The Dutch are the people of Holland (now the Netherlands). The Dutch arrived in India shortly after the Portuguese. The Dutch have long been experts in sea trading. The Dutch government granted the United East India Company of the Netherlands license to trade in the East Indies, including India, in 1602. Dutch India was more of a geographical location than a political authority. In comparison to the Portuguese and the English, the Dutch had the shortest presence in India of all the European colonial powers.
Dutch history in India
The Dutch East India Company was founded in 1602 and signified the Dutch entrance in India. They arrived in Andhra Pradesh’s Masulipatam (now Machilipatnam). From 1605 to 1825, they occupied the Indian subcontinent. Given the growing demand for Indian spices from Asia in Europe, the Dutch arrived to India with the intention of trading. The establishment of the Dutch East India Company marked the beginning of the modern multinational company (MNC). Following a pact between the Zamorin of Calicut and the Dutch chief, Steven Van der Hagen, Dutch trading in India began on November 11, 1604. The goal was to force the Portuguese off the Malabar Coast, but this was never achieved. The Dutch, on the other hand, soon built commercial facilities in various parts of India and traded cotton, textiles, silk, Indigo, and Golconda diamonds. In 1661, the Dutch conquered the Portuguese and took control of all of Malabar. They had now mastered the pepper trade and made tremendous profits selling pepper, which was known in Europe as “Black Gold.” In the 17th century, nothing could stop the Dutch from capturing Pondicherry from the French in 1693. In the East Indies, the Dutch became a large producer of sugar and coffee, as well as a big exporter of spices and textiles. During their time in India, the Dutch tried their hand at currency manufacture as well. They established mints in Cochin, Masulipatam, Nagapatam Pondicherry, and Pulicat as their trade grew. Furthermore, the Pulicat mint issued a gold pagoda with an image of Lord Venkateswara (god Vishnu). The Dutch minted coins that were all based on local coinages.
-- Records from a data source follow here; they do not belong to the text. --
# Cardiolipin Biosynthesis CL(18:4(6Z,9Z,12Z,15Z)/20:4(5Z,8Z,11Z,14Z)/16:0/18:2(9Z,12Z)) (SMP0249968)

Organism: Homo sapiens
Category: Metabolite Pathway / Metabolic

## Description
Cardiolipin (CL) is an important component of the inner mitochondrial membrane where it constitutes about 20% of the total lipid composition. It is essential for the optimal function of numerous enzymes that are involved in mitochondrial energy metabolism (Wikipedia). Cardiolipin biosynthesis occurs mainly in the mitochondria, but there also exists an alternative synthesis route for CDP-diacylglycerol that takes place in the endoplasmic reticulum. This second route may supplement this pathway. All membrane-localized enzymes are coloured dark green in the image. First, dihydroxyacetone phosphate (or glycerone phosphate) from glycolysis is used by the cytosolic enzyme glycerol-3-phosphate dehydrogenase [NAD(+)] to synthesize sn-glycerol 3-phosphate. Second, the mitochondrial outer membrane enzyme glycerol-3-phosphate acyltransferase esterifies an acyl-group to the sn-1 position of sn-glycerol 3-phosphate to form 1-acyl-sn-glycerol 3-phosphate (lysophosphatidic acid or LPA). Third, the enzyme 1-acyl-sn-glycerol-3-phosphate acyltransferase converts LPA into phosphatidic acid (PA or 1,2-diacyl-sn-glycerol 3-phosphate) by esterifying an acyl-group to the sn-2 position of the glycerol backbone. PA is then transferred to the inner mitochondrial membrane to continue cardiolipin synthesis. Fourth, magnesium-dependent phosphatidate cytidylyltransferase catalyzes the conversion of PA into CDP-diacylglycerol. Fifth, CDP-diacylglycerol--glycerol-3-phosphate 3-phosphatidyltransferase synthesizes phosphatidylglycerophosphate (PGP). Sixth, phosphatidylglycerophosphatase and protein-tyrosine phosphatase dephosphorylates PGP to form phosphatidylglycerol (PG). Last, cardiolipin synthase catalyzes the synthesis of cardiolipin by transferring a phosphatidyl group from a second CDP-diacylglycerol to PG. It requires a divalent metal cation cofactor.

## Proteins
Glycerol-3-phosphate dehydrogenase [NAD(+)], cytoplasmic (GPD1, P21695); 1-Acyl-sn-glycerol-3-phosphate acyltransferase epsilon (AGPAT5, Q9NUQ2); Phosphatidate cytidylyltransferase 2 (CDS2, O95674); CDP-diacylglycerol--glycerol-3-phosphate 3-phosphatidyltransferase, mitochondrial (PGS1, Q32NB8); Phosphatidylglycerophosphatase and protein-tyrosine phosphatase 1 (PTPMT1, Q8WUK0); Cardiolipin synthase (CRLS1, Q9UJA2); Glycerol-3-phosphate acyltransferase

## Genes in the diagram
GPAM

## Metabolites
Arachidonyl-CoA; CDP-DG(16:0/18:2(9Z,12Z)); Coenzyme A; Cytidine monophosphate; Cytidine triphosphate; Dihydroxyacetone phosphate; Glycerol 3-phosphate; Hydrogen Ion; LysoPA(18:4(6Z,9Z,12Z,15Z)/0:0); NAD; NADH; PA(18:4(6Z,9Z,12Z,15Z)/20:4(5Z,8Z,11Z,14Z)); PG(16:0/16:0); Phosphate; Pyrophosphate; Stearidonoyl-CoA; Water

## Reactions among these elements
1. Dihydroxyacetone phosphate + NADH => Glycerol 3-phosphate + NAD; catalyst: Glycerol-3-phosphate dehydrogenase [NAD(+)], cytoplasmic (GPD1)
2. Stearidonoyl-CoA + Glycerol 3-phosphate => Coenzyme A + LysoPA(18:4(6Z,9Z,12Z,15Z)/0:0); catalyst: Glycerol-3-phosphate acyltransferase (GPAM)
3. LysoPA(18:4(6Z,9Z,12Z,15Z)/0:0) + Arachidonyl-CoA => Coenzyme A + PA(18:4(6Z,9Z,12Z,15Z)/20:4(5Z,8Z,11Z,14Z)); catalyst: 1-Acyl-sn-glycerol-3-phosphate acyltransferase epsilon

## References
PMID 16678169, PMID 21173190, PMID 22409430, PMID 16460752, PMID 24549054, PMID 7772607, PMID 14702039, PMID 17974005
A KEGG organism pathway
Organism: Methanochimaera problematica (Prokaryotes > Archaea > Methanobacteriota > Methanochimaera)
Only part of this genome's gene assignments is listed here.

[Reactions]
- 3'-Phosphoadenylyl sulfate => Sulfite. Thioredoxin + 3'-Phosphoadenylyl sulfate <=> Thioredoxin disulfide + Sulfite + Adenosine 3',5'-bisphosphate (R02021, EC 1.8.4.8). Catalysed by phosphoadenosine phosphosulfate reductase: F1737_03955, F1737_07690.

This pathway is Sulfur cycle - Methanochimaera problematica.
KEGG pathway mefw01320
Class: Pathway map
Organism: Homo sapiens
Category: Metabolic

Description
A triglyceride (TG, triacylglycerol, TAG, or triacylglyceride) is an ester derived from glycerol and three fatty acids. Triglycerides are the main constituents of body fat in humans and other animals, as well as vegetable fat. They are also present in the blood to enable the bidirectional transference of adipose fat and blood glucose from the liver, and are a major component of human skin oils. (Wikipedia) De novo biosynthesis of triglycerides is also known as the phosphatidic acid pathway, and it is mainly associated with the liver and adipose tissue. All membrane-localized enzymes are coloured dark green in the image. First, dihydroxyacetone phosphate (or glycerone phosphate) from glycolysis is used by the cytosolic enzyme glycerol-3-phosphate dehydrogenase [NAD(+)] to synthesize sn-glycerol 3-phosphate. Second, the mitochondrial outer membrane enzyme glycerol-3-phosphate acyltransferase esterifies an acyl-group to the sn-1 position of sn-glycerol 3-phosphate to form 1-acyl-sn-glycerol 3-phosphate (lysophosphatidic acid or LPA). The next three steps are localized to the endoplasmic reticulum membrane. The enzyme 1-acyl-sn-glycerol-3-phosphate acyltransferase converts LPA into phosphatidic acid (1,2-diacyl-sn-glycerol 3-phosphate) by esterifying an acyl-group to the sn-2 position of the glycerol backbone. Next, magnesium-dependent phosphatidate phosphatase catalyzes the conversion of phosphatidic acid into diacylglycerol. Last, the enzyme diacylglycerol O-acyltransferase synthesizes triacylglycerol from diacylglycerol and a fatty acyl-CoA.

Reactions
1. NADH + Dihydroxyacetone phosphate + Hydrogen Ion => NAD + Glycerol 3-phosphate; enzyme: Glycerol-3-phosphate dehydrogenase [NAD(+)], cytoplasmic (GPD1)
2. Isotetracosanoyl-CoA + Glycerol 3-phosphate => Coenzyme A + LPA(i-24:0/0:0); enzyme: Glycerol-3-phosphate acyltransferase 1, mitochondrial (GPAM)
3. LPA(i-24:0/0:0) + Isotetradecanoyl-CoA => Coenzyme A + PA(i-24:0/i-14:0); enzyme: 1-acyl-sn-glycerol-3-phosphate acyltransferase alpha (AGPAT1)
4. Water + PA(i-24:0/i-14:0) => DG(i-24:0/i-14:0/0:0) + Phosphate; enzyme: Phosphatidate phosphatase LPIN1 (LPIN1)
5. Isodocosanoyl-CoA + DG(i-24:0/i-14:0/0:0) => Coenzyme A + TG(i-24:0/i-14:0/i-22:0); enzyme: Diacylglycerol O-acyltransferase 1 (DGAT1)

Linked pathways
Glycolysis via Dihydroxyacetone phosphate

Proteins
Glycerol-3-phosphate acyltransferase 1, mitochondrial (GPAM, Q9HCL2); Glycerol-3-phosphate dehydrogenase [NAD(+)], cytoplasmic (GPD1, P21695); 1-acyl-sn-glycerol-3-phosphate acyltransferase alpha (AGPAT1, Q99943); Diacylglycerol O-acyltransferase 1 (DGAT1, O75907); Phosphatidate phosphatase LPIN1 (LPIN1, Q14693)

Metabolites
Coenzyme A; DG(i-24:0/i-14:0/0:0); Dihydroxyacetone phosphate; Glycerol 3-phosphate; Hydrogen Ion; Isodocosanoyl-CoA; Isotetracosanoyl-CoA; Isotetradecanoyl-CoA; LPA(i-24:0/0:0); NAD; NADH; PA(i-24:0/i-14:0); Phosphate; TG(i-24:0/i-14:0/i-22:0); Water

References
PMID 18238778, PMID 21873652, PMID 16214399, PMID 8944226, PMID 24549054, PMID 7772607, PMID 14702039, PMID 17974005

Pathway: De Novo Triacylglycerol Biosynthesis TG(i-24:0/i-14:0/i-22:0) (SMP0043058, PW043962)
One subsystem of AGORA2 Salmonella enterica subsp enterica serovar Agona str 11 A 05, a genome-scale metabolic model of Salmonella enterica subsp enterica serovar Agona str 11 A 05, version 2.01: 9 reactions and 12 genes.

1. Ferrochelatase, Cytosol
   Fe2+ + Protoporphyrin => 2 proton + Protoheme  (cytosol)
   Genes: SA11_RS10195
   MetaNetX MNXR70157

2. Heme O synthase, EC 2.5.1.-
   Farnesyl diphosphate + Water + Protoheme => Heme O + Diphosphate  (cytosol)
   Genes: SA11_RS28135 or SA11_RS27980
   MetaNetX MNXR83103

3. glutamate-1-semialdehyde aminotransferase, EC 5.4.3.8
   L-Glutamate 1-semialdehyde <=> 5-Amino-4-oxopentanoate  (cytosol)
   Genes: SA11_RS26325
   MetaNetX MNXR2422

4. Porphobilinogen Synthase, EC 4.2.1.24
   2 5-Amino-4-oxopentanoate => 2 Water + proton + Porphobilinogen  (cytosol)
   Genes: SA11_RS22945
   Rhea 24067; KEGG R00036; MetaNetX MNXR103095

5. Hydroxymethylbilane Synthase, EC 2.5.1.61, 4.3.1.8
   Water + 4 Porphobilinogen => Hydroxymethylbilane + 4 Ammonium  (cytosol)
   Genes: SA11_RS25740
   Rhea 13188; KEGG R00084; MetaNetX MNXR100658

6. Uroporphyrinogen-Iii Synthase, EC 4.2.1.75
   Hydroxymethylbilane => Water + Uroporphyrinogen III  (cytosol)
   Genes: (SA11_RS25745 or WP_000025495.1) or (SA11_RS22935 or WP_000107078.1)
   KEGG R03165; MetaNetX MNXR105139

7. Uroporphyrinogen Decarboxylase (Uroporphyrinogen Iii), EC 4.1.1.37
   4 proton + Uroporphyrinogen III => 4 Carbon dioxide + Coproporphyrinogen III  (cytosol)
   Genes: SA11_RS27880
   KEGG R03197; MetaNetX MNXR105140

8. Coproporphyrinogen Oxidase (O2 Required), EC 1.3.3.3
   Coproporphyrinogen III + 2 proton + O2 => 2 Carbon dioxide + 2 Water + Protoporphyrinogen IX  (cytosol)
   Genes: SA11_RS15465
   Rhea 18260; KEGG R03220; MetaNetX MNXR96880

9. uroporphyrinogen decarboxylase (uroporphyrinogen I), EC 4.1.1.37
   UroporphyrinogenI + 4 proton => 4 Carbon dioxide + Coproporphyrinogen I  (cytosol)
   Genes: SA11_RS27880
   MetaNetX MNXR5289

Subsystem: Heme synthesis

The Decline of Dutch power The Dutch East India Company began to fade in the mid-eighteenth century. It was characterised by poor corporate practices, corruption, and political upheaval. Martanda Verma, the formidable monarch of Travancore, defeated the Dutch in 1741 and reclaimed control of Malabar. The fourth Anglo-Dutch war, in which the British navy sunk Dutch ships and seized trading ports, resulted to their bankruptcy in 1799. Finally, the Anglo-Dutch Treaty of 1825 ended the Dutch dominance in India by transferring all Dutch assets to the British.